Staatssekretär Dr. Berend Lindner: „Der Tourismus ist ein wichtiger Teil unserer Wirtschaftspolitik. Wir verfolgen mit der Tourismusförderung das Ziel, den Wirtschaftszweig Tourismus als umsatzstarke und beschäftigungsintensive Branche zu stärken. Das Konzept von SOLBACH Hotel & Gastronomie fußt auf Kooperationen mit Unternehmen auf der Insel und der Region. Die bestehende Infrastruktur im Ort sowie touristische Angebote werden dadurch besser ausgelastet. Durch das ‚Mitten Mang‘ wird mit Unterstützung des Landes Niedersachsen ein weiteres qualitativ hochwertiges Angebot auf Langeoog entstehen.
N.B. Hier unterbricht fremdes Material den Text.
# Kreysigine
KEGG compound C16714

Properties
* Formula: C22H27NO5
* Exact mass: 385.1889
* Mol weight: 385.45

Reactions
* Floramultine + S-Adenosyl-L-methionine <=> Kreysigine + S-Adenosyl-L-homocysteine (R08455, EC 2.1.1.-)

Pathways
* Isoquinoline alkaloid biosynthesis (map00950)
* Biosynthesis of alkaloids derived from shikimate pathway (map01063)

Classification
* Phytochemical compounds > Alkaloids > Alkaloids derived from tyrosine > Isoquinoline alkaloids

Cross-references
* PubChem: 96023238
* ChEBI: 80678
* KNApSAcK: C00027632
* NIKKAJI: J15.994H
EC 1.14.11.37: kanamycin B dioxygenase

Reaction catalysed:
- kanamycin B + 2-oxoglutarate + O2 = 2'-dehydrokanamycin A + succinate + NH4(+) + CO2
Comments:
- Found in the bacterium Streptomyces kanamyceticus where it is involved in the conversion of the aminoglycoside antibiotic kanamycin B to kanamycin A.
Class: Oxidoreductases (EC 1.-.-.-) > Acting on paired donors, with incorporation or reduction of molecular oxygen. The oxygen incorporated need not be derived from O2 (EC 1.14.-.-) > With 2-oxoglutarate as one donor, and incorporation of one atom each of oxygen into both donors (EC 1.14.11.-)
Rhea reactions: kanamycin B + 2-oxoglutarate + O2 = 2'-dehydrokanamycin A + succinate + NH4(+) + CO2 (RHEA:35831)
Cofactors recorded on its proteins: Fe cation (1)
Pathways recorded on its proteins:
- Antibiotic biosynthesis; kanamycin biosynthesis (1)

Swiss-Prot proteins (1 in 1 organisms):
- Streptomyces kanamyceticus: kanJ (Q6L732)
Cox8b (MGI:MGI:105958)
Organism: Mus musculus
Type: Gene Ontology causal activity model

Other statements:
- Cox8b (located in mitochondrion (part of brain)) [PMID 14651853]
- Cox8b (located in mitochondrion (part of liver)) [PMID 14651853]
- Cox8b (located in mitochondrion (part of metanephros)) [PMID 14651853]
- Cox8b (located in mitochondrion) [PMID 18614015]
Pathway figure: Three mechanisms of pexophagy in mammalian cells
Paper: Redox Regulation of Homeostasis and Proteostasis in Peroxisomes. Cheryl L. Walker, et al. Physiol Rev. 2018 Jan 1;98(1):89-115. PMC6335096, F5
Text mining of the figure suggests these Homo sapiens genes: NBR1, PEX2, PEX12, PEX10, PEX5, ATM, RHEB, TSC2, TSC1, ULK1, PEX26, PEX6, PEX1

Caption: Three mechanisms of pexophagy in mammalian cells. Three different forms of ubiquitin (Ub)-dependent pexophagy have been shown in mammals. 1) First, the ubiquitinylation of the overexpressed peroxisomal membrane-associated protein, PEX3, serves as a signal for the adaptor complex NBR1/p62, causing an induction of pexophagy. 2) The second method of pexophagy is triggered by high amounts of reactive oxygen and nitrogen species (ROS, RNS), which cause the activation of the ATM-TSC2 signaling node, which resides on the peroxisome membrane. ATM performs two functions: a) activation of the AMPK-TSC2 signaling node and the suppression of the mTORC1, together inducing autophagy via the activation of ULK1. b) ATM phosphorylates PEX5 at S141 position, which serves as a signal for the Ub E3 ligase (PEX2, PEX10, and PEX12) and the ubiquitinylation at K209. Following ubiquitinylation, the autophagic receptor/adaptor p62 is activated, resulting in the induction of pexophagy by binding the targeted peroxisome to a phagophore. 3) The third pathway begins by the mono-ubiquitinylation of the peroxisome matrix protein import receptor, PEX5, on Cys-11 and blocks the recycling of this mono-ubiquitinylated PEX5 (due to the failure of the cargo delivery into the matrix of the peroxisome) from the peroxisomal cytosol via the receptor recycling complex (AAA-ATPases, PEX1, and PEX6 anchored at peroxisome membrane via PEX26), which serves as a signal for pexophagy.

Besonders freut mich, dass ganzjährige Arbeitsplätze geschaffen und gesichert werden.“

Basis dieser Förderung ist die einzelbetrieblichen Investitionsförderung, mit der die nieder-sächsische Landesregierung Unternehmen der gewerblichen Wirtschaft bei Investitionen in den strukturschwächeren Gebieten des Landes unterstützt. Ziel ist es, das Einkommen und die Beschäftigung in diesen Regionen zu erhöhen und zu sichern und damit regionale Entwicklungsunterschiede abzubauen. Die Fördermittel stammen aus dem Europäischen Fonds für Regionale Entwicklung (EFRE) und der Gemeinschaftsaufgabe „Verbesserung der regionalen Wirtschaftsstruktur“ (GRW).